The need to close the gender gap for development
By Gloria Iribagiza

Women make essential contributions to agriculture in developing countries, but their role differs significantly by region and is changing rapidly in some areas, says a report by the Food and Agriculture Organisation (FAO).

Key findings in ‘The State of Food and Agriculture 2010-2011’ report indicate that, women comprise on average, 43 per cent of the agricultural labour force in developing countries, ranging from 20 per cent in Latin America to 50 per cent in Eastern Asia and sub-Saharan Africa. Their contribution to agricultural work varies even more widely depending on the specific crop and activity.

Women in Agriculture and in rural areas have one thing in common across regions: they have less access than men to productive resources and opportunities. The gender gap is found for many assets, in puts and services—land, livestock, labour, education, extension and financial services and technology—and it imposes costs on the education sector, the broader economy and society as well as on women themselves.

Therefore, closing the gender gap in agriculture would generate significant gains for the agricultural sector and for society. If women had access to productive resources as men, they could increase yields on their farms by 20-30 percent which could raise total agricultural output in the developing world by 2.5 to 4 percent and this would reduce hunger in the world by 12 to 17 per cent.

The potential gains would vary by region depending on how many women are currently engaged in agriculture, how much production or land they control, and much wide a gender gap they face. Additionally, closing the gender gap in agricultural inputs alone could lift 100 to150 million people out of hunger.

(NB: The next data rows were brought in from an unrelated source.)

Pentose and glucuronate interconversions in Rhodospirillum rubrum ATCC 11170
Subsystem of KBase model GCF_000013085.1, a genome-scale metabolic model of Rhodospirillum rubrum ATCC 11170. It holds 4 reactions and 5 genes.
The model file names no subsystems; reactions are grouped by the subsystem or pathway that their identifiers have in BiGG, VMH, KEGG or MetaCyc.

1. Xylitol:NAD+ 2-oxidoreductase (D-xylulose-forming), EC 1.1.1.9
   NAD + Xylitol <-> NADH + H+ + D-Lyxulose  (cytosol)
   Genes: Rru_A0252

2. ATP:D-xylulose 5-phosphotransferase, EC 2.7.1.17
   ATP + D-Lyxulose <-> ADP + H+ + D-Xylulose5-phosphate  (cytosol)
   Genes: Rru_A0250 and Rru_A1267

3. ATP:D-ribulose 5-phosphotransferase, EC 2.7.1.16, 2.7.1.47
   ATP + D-Ribulose <-> ADP + H+ + D-Ribulose5-phosphate  (cytosol)
   Genes: Rru_A1346

4. UTP:alpha-D-glucose-1-phosphate uridylyltransferase, EC 2.7.7.9
   UTP + Glucose-1-phosphate <-> PPi + UDP-glucose  (cytosol)
   Genes: Rru_A2117

Genes: Rru_A0252, Rru_A0250, Rru_A1267, Rru_A1346, Rru_A2117
- ATP [cytosol] + H2O [cytosol] + 2-Stearoylglycerophosphocholine [cytosol] -> ADP [cytosol] + H+ [cytosol] + Pi [cytosol] + 2-Stearoylglycerophosphocholine [extracellular]. Transport of 2-Stearoylglycerophosphocholine (EC 3.6.3.44, 3.6.3.1), encoded by ABCB4 or ATP8B1 or ATP8B2 or ABCA1 or ATP10A. PMID 9070263, 11355874, 25947375.
- 2-Stearoylglycerophosphocholine [extracellular] -> 2-Stearoylglycerophosphocholine [cytosol]. Transport of 2-Stearoylglycerophosphocholine, Vescicular, no gene assigned. PMID 10856719.
- ATP [cytosol] + H2O [cytosol] + 1-Arachidonoyl-Glycero-3-Phosphocholine [cytosol] -> ADP [cytosol] + H+ [cytosol] + Pi [cytosol] + 1-Arachidonoyl-Glycero-3-Phosphocholine [extracellular]. Transport of 1-Arachidonoyl-Glycero-3-Phosphocholine (EC 3.6.3.44, 3.6.3.1), encoded by ABCB4 or ATP8B1 or ATP8B2 or ABCA1 or ATP10A. PMID 9070263, 11355874, 25947375.
- 1-Arachidonoyl-Glycero-3-Phosphocholine [extracellular] -> 1-Arachidonoyl-Glycero-3-Phosphocholine [cytosol]. Transport of 1-Arachidonoyl-Glycero-3-Phosphocholine, Vescicular, no gene assigned. PMID 10856719.
- ATP [cytosol] + H2O [cytosol] + 1-Docosahexaenoylglycerophosphocholine [cytosol] -> ADP [cytosol] + H+ [cytosol] + Pi [cytosol] + 1-Docosahexaenoylglycerophosphocholine [extracellular]. Transport of 1-Docosahexaenoylglycerophosphocholine (EC 3.6.3.44, 3.6.3.1), encoded by ABCB4 or ATP8B1 or ATP8B2 or ABCA1 or ATP10A. PMID 9070263, 11355874, 25947375.
- 1-Docosahexaenoylglycerophosphocholine [extracellular] -> 1-Docosahexaenoylglycerophosphocholine [cytosol]. Transport of 1-Docosahexaenoylglycerophosphocholine, Vescicular, no gene assigned. PMID 10856719.
- ATP [cytosol] + H2O [cytosol] + 1-Eicosadienoylglycerophosphocholine (Delta 11,14) [cytosol] -> ADP [cytosol] + H+ [cytosol] + Pi [cytosol] + 1-Eicosadienoylglycerophosphocholine (Delta 11,14) [extracellular]. Transport of 1-Eicosadienoylglycerophosphocholine (Delta 11, 14) (EC 3.6.3.44, 3.6.3.1), encoded by ABCB4 or ATP8B1 or ATP8B2 or ABCA1 or ATP10A. PMID 9070263, 11355874, 25947375.
- 1-Eicosadienoylglycerophosphocholine (Delta 11,14) [extracellular] -> 1-Eicosadienoylglycerophosphocholine (Delta 11,14) [cytosol]. Transport of 1-Eicosadienoylglycerophosphocholine (Delta 11, 14), Vescicular, no gene assigned. PMID 10856719.
- ATP [cytosol] + H2O [cytosol] + 1-Eicosatrienoylglycerophosphocholine (Delta 11, 14, 17) [cytosol] -> ADP [cytosol] + H+ [cytosol] + Pi [cytosol] + 1-Eicosatrienoylglycerophosphocholine (Delta 11, 14, 17) [extracellular]. Transport of 1-Eicosatrienoylglycerophosphocholine (Delta 11, 14, 17) (EC 3.6.3.44, 3.6.3.1), encoded by ABCB4 or ATP8B1 or ATP8B2 or ABCA1 or ATP10A. PMID 9070263, 11355874, 25947375.
- 1-Eicosatrienoylglycerophosphocholine (Delta 11, 14, 17) [extracellular] -> 1-Eicosatrienoylglycerophosphocholine (Delta 11, 14, 17) [cytosol]. Transport of 1-Eicosatrienoylglycerophosphocholine (Delta 11, 14, 17), Vescicular, no gene assigned. PMID 10856719.
- ATP [cytosol] + H2O [cytosol] + 1-Heptadecanoylglycerophosphocholine [cytosol] -> ADP [cytosol] + H+ [cytosol] + Pi [cytosol] + 1-Heptadecanoylglycerophosphocholine [extracellular]. Transport of 1-Heptadecanoylglycerophosphocholine (EC 3.6.3.44, 3.6.3.1), encoded by ABCB4 or ATP8B1 or ATP8B2 or ABCA1 or ATP10A. PMID 9070263, 11355874, 25947375.
- 1-Heptadecanoylglycerophosphocholine [extracellular] -> 1-Heptadecanoylglycerophosphocholine [cytosol]. Transport of 1-Heptadecanoylglycerophosphocholine, Vescicular, no gene assigned. PMID 10856719.
- ATP [cytosol] + H2O [cytosol] + 1-Linoleoylglycerophosphocholine (Delta 9,12) [cytosol] -> ADP [cytosol] + H+ [cytosol] + Pi [cytosol] + 1-Linoleoylglycerophosphocholine (Delta 9,12) [extracellular]. Transport of 1-Linoleoylglycerophosphocholine (Delta 9, 12) (EC 3.6.3.44, 3.6.3.1), encoded by ABCB4 or ATP8B1 or ATP8B2 or ABCA1 or ATP10A. PMID 9070263, 11355874, 25947375.
- 1-Linoleoylglycerophosphocholine (Delta 9,12) [extracellular] -> 1-Linoleoylglycerophosphocholine (Delta 9,12) [cytosol]. Transport of 1-Linoleoylglycerophosphocholine (Delta 9, 12), Vescicular (EC 3.6.3.44, 3.6.3.1), no gene assigned. PMID 10856719.
- ATP [cytosol] + H2O [cytosol] + 1-Myristoylglycerophosphocholine [cytosol] -> ADP [cytosol] + H+ [cytosol] + Pi [cytosol] + 1-Myristoylglycerophosphocholine [extracellular]. Transport of 1-Myristoylglycerophosphocholine (EC 3.6.3.44, 3.6.3.1), encoded by ABCB4 or ATP8B1 or ATP8B2 or ABCA1 or ATP10A. PMID 9070263, 11355874, 25947375.
- 1-Myristoylglycerophosphocholine [extracellular] -> 1-Myristoylglycerophosphocholine [cytosol]. Transport of 1-Myristoylglycerophosphocholine, Vescicular, no gene assigned. PMID 10856719.
- ATP [cytosol] + H2O [cytosol] + 1-Pentadecanoylglycerophosphocholine, Sn1-Lpc (15:0) [cytosol] -> ADP [cytosol] + H+ [cytosol] + Pi [cytosol] + 1-Pentadecanoylglycerophosphocholine, Sn1-Lpc (15:0) [extracellular]. Transport of 1-Pentadecanoylglycerophosphocholine, Sn1-Lpc (15:0) (EC 3.6.3.44, 3.6.3.1), encoded by ABCB4 or ATP8B1 or ATP8B2 or ABCA1 or ATP10A. PMID 9070263, 11355874, 25947375.
- 1-Pentadecanoylglycerophosphocholine, Sn1-Lpc (15:0) [extracellular] -> 1-Pentadecanoylglycerophosphocholine, Sn1-Lpc (15:0) [cytosol]. Transport of 1-Pentadecanoylglycerophosphocholine, Sn1-Lpc (15:0), Vescicular, no gene assigned. PMID 10856719.
- ATP [cytosol] + H2O [cytosol] + 1-Octadeca-Trienoylglycerophosphocholine, Sn1-Lpc (18:3, Delta 9, 12, 15) [cytosol] -> ADP [cytosol] + H+ [cytosol] + Pi [cytosol] + 1-Octadeca-Trienoylglycerophosphocholine, Sn1-Lpc (18:3, Delta 9, 12, 15) [extracellular]. Transport of 1-Octadeca-Trienoylglycerophosphocholine, Sn1-Lpc (18:3, Delta 9, 12, 15) (EC 3.6.3.44, 3.6.3.1), encoded by ABCB4 or ATP8B1 or ATP8B2 or ABCA1 or ATP10A. PMID 9070263, 11355874, 25947375.
- 1-Octadeca-Trienoylglycerophosphocholine, Sn1-Lpc (18:3, Delta 9, 12, 15) [extracellular] -> 1-Octadeca-Trienoylglycerophosphocholine, Sn1-Lpc (18:3, Delta 9, 12, 15) [cytosol]. Transport of 1-Octadeca-Trienoylglycerophosphocholine, Sn1-Lpc (18:3, Delta 9, 12, 15), Vescicular, no gene assigned. PMID 10856719.
- ATP [cytosol] + H2O [cytosol] + 1-Octadeca-Trienoylglycerophosphocholine, Sn1-Lpc (18:3, Delta 6, 9, 12) [cytosol] -> ADP [cytosol] + H+ [cytosol] + Pi [cytosol] + 1-Octadeca-Trienoylglycerophosphocholine, Sn1-Lpc (18:3, Delta 6, 9, 12) [extracellular]. Transport of 1-Octadeca-Trienoylglycerophosphocholine, Sn1-Lpc (18:3, Delta 6, 9, 12) (EC 3.6.3.44, 3.6.3.1), encoded by ABCB4 or ATP8B1 or ATP8B2 or ABCA1 or ATP10A. PMID 9070263, 11355874, 25947375.
- 1-Octadeca-Trienoylglycerophosphocholine, Sn1-Lpc (18:3, Delta 6, 9, 12) [extracellular] -> 1-Octadeca-Trienoylglycerophosphocholine, Sn1-Lpc (18:3, Delta 6, 9, 12) [cytosol]. Transport of 1-Octadeca-Trienoylglycerophosphocholine, Sn1-Lpc (18:3, Delta 6, 9, 12), Vescicular, no gene assigned. PMID 10856719.
- ATP [cytosol] + H2O [cytosol] + 1-Nonadecanoylglycerophosphocholine, Sn1-Lpc (19:0) [cytosol] -> ADP [cytosol] + H+ [cytosol] + Pi [cytosol] + 1-Nonadecanoylglycerophosphocholine, Sn1-Lpc (19:0) [extracellular]. Transport of 1-NoNADecanoylglycerophosphocholine, Sn1-Lpc (19:0) (EC 3.6.3.44, 3.6.3.1), encoded by ABCB4 or ATP8B1 or ATP8B2 or ABCA1 or ATP10A. PMID 9070263, 11355874, 25947375.
- 1-Nonadecanoylglycerophosphocholine, Sn1-Lpc (19:0) [extracellular] -> 1-Nonadecanoylglycerophosphocholine, Sn1-Lpc (19:0) [cytosol]. Transport of 1-NoNADecanoylglycerophosphocholine, Sn1-Lpc (19:0), Vescicular (EC 3.6.3.44, 3.6.3.1), no gene assigned. PMID 10856719.
- ATP [cytosol] + H2O [cytosol] + 1-Eicosenoylglycerophosphocholine (Delta 11) ,Sn1-Lpc (20:1) [cytosol] -> ADP [cytosol] + H+ [cytosol] + Pi [cytosol] + 1-Eicosenoylglycerophosphocholine (Delta 11) ,Sn1-Lpc (20:1) [extracellular]. Transport of 1-Eicosenoylglycerophosphocholine (Delta 11) , Sn1-Lpc (20:1) (EC 3.6.3.44, 3.6.3.1), encoded by ABCB4 or ATP8B1 or ATP8B2 or ABCA1 or ATP10A. PMID 9070263, 11355874, 25947375.
- 1-Eicosenoylglycerophosphocholine (Delta 11) ,Sn1-Lpc (20:1) [extracellular] -> 1-Eicosenoylglycerophosphocholine (Delta 11) ,Sn1-Lpc (20:1) [cytosol]. Transport of 1-Eicosenoylglycerophosphocholine (Delta 11) , Sn1-Lpc (20:1), Vescicular (EC 3.6.3.44, 3.6.3.1), no gene assigned. PMID 10856719.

Research findings by FAO in the ‘Women in Agriculture: Closing the gender gap for development’, further states that, even though, no blueprint exists for closing the gender gap, some basic principles are universal: governments, the inter- national community and civil society should work together to eliminate discrimination under the law, to promote equal access to resources and opportunities, to ensure that agricultural policies and programmes are gender-aware, and to make women’s voices heard as equal partners for sustainable development.

Conclusively, achieving gender equality and empowering women in agriculture is not only the right thing to do—it is also crucial for agricultural development and food security.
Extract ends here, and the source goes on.